» **What the exercise asks**
Report each line from the records where the string "PTEN" turns up.

[Records from a collection]
==*==

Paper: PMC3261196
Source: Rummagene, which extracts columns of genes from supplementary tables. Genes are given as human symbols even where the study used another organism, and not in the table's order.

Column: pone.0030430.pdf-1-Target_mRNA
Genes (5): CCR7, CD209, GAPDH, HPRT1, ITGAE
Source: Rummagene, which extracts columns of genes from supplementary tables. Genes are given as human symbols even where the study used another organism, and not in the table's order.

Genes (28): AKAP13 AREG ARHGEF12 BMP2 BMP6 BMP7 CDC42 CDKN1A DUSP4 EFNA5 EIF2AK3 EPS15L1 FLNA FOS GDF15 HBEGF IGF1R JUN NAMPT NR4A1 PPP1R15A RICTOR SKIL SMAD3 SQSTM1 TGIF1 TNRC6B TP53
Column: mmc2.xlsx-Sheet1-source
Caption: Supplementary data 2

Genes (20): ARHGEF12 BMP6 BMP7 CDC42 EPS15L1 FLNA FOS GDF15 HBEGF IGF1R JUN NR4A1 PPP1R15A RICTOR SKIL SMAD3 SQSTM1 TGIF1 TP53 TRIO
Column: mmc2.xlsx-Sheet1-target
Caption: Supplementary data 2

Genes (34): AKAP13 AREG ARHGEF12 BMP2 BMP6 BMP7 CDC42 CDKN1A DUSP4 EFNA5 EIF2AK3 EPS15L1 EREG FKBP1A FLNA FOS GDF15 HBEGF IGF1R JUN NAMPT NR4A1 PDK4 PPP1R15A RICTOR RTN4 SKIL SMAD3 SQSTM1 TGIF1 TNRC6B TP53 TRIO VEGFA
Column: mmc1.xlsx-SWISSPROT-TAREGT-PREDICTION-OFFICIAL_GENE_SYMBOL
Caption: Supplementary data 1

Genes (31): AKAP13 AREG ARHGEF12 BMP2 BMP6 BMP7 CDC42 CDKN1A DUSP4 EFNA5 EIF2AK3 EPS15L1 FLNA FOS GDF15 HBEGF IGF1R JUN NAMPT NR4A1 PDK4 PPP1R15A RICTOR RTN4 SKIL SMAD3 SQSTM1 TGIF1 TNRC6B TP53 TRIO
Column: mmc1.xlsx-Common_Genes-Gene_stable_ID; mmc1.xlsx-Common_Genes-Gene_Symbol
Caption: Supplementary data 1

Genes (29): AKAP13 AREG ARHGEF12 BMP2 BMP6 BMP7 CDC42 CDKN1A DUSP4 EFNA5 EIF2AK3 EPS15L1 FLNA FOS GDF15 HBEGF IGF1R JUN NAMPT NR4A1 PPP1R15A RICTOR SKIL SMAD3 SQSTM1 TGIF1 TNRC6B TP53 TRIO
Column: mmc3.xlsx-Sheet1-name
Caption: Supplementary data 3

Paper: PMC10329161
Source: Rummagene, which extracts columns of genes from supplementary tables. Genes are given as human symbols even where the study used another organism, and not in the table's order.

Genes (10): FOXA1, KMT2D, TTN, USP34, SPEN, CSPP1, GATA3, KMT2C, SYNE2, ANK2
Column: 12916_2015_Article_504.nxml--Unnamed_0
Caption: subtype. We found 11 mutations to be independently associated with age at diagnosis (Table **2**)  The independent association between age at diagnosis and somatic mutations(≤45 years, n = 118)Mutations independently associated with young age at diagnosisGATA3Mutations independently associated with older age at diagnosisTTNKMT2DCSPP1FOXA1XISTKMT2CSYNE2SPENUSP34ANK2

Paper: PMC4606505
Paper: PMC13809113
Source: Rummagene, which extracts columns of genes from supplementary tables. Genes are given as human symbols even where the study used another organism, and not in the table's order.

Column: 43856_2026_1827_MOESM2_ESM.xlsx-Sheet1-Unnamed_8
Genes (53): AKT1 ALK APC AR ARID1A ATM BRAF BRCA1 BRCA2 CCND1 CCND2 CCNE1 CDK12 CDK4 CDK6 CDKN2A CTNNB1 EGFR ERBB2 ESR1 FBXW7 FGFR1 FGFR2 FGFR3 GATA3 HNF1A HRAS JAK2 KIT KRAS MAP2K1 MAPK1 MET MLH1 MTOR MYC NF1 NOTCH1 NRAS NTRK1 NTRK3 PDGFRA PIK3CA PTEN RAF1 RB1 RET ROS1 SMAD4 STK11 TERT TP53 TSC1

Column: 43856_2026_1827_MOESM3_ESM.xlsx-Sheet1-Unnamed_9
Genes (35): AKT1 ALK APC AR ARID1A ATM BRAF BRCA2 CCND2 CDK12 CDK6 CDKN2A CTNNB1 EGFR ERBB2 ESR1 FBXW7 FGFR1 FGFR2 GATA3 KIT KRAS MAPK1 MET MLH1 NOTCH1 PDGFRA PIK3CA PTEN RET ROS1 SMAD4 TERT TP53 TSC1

==*==

» **Result below**
Genes (53): AKT1 ALK APC AR ARID1A ATM BRAF BRCA1 BRCA2 CCND1 CCND2 CCNE1 CDK12 CDK4 CDK6 CDKN2A CTNNB1 EGFR ERBB2 ESR1 FBXW7 FGFR1 FGFR2 FGFR3 GATA3 HNF1A HRAS JAK2 KIT KRAS MAP2K1 MAPK1 MET MLH1 MTOR MYC NF1 NOTCH1 NRAS NTRK1 NTRK3 PDGFRA PIK3CA PTEN RAF1 RB1 RET ROS1 SMAD4 STK11 TERT TP53 TSC1
Genes (35): AKT1 ALK APC AR ARID1A ATM BRAF BRCA2 CCND2 CDK12 CDK6 CDKN2A CTNNB1 EGFR ERBB2 ESR1 FBXW7 FGFR1 FGFR2 GATA3 KIT KRAS MAPK1 MET MLH1 NOTCH1 PDGFRA PIK3CA PTEN RET ROS1 SMAD4 TERT TP53 TSC1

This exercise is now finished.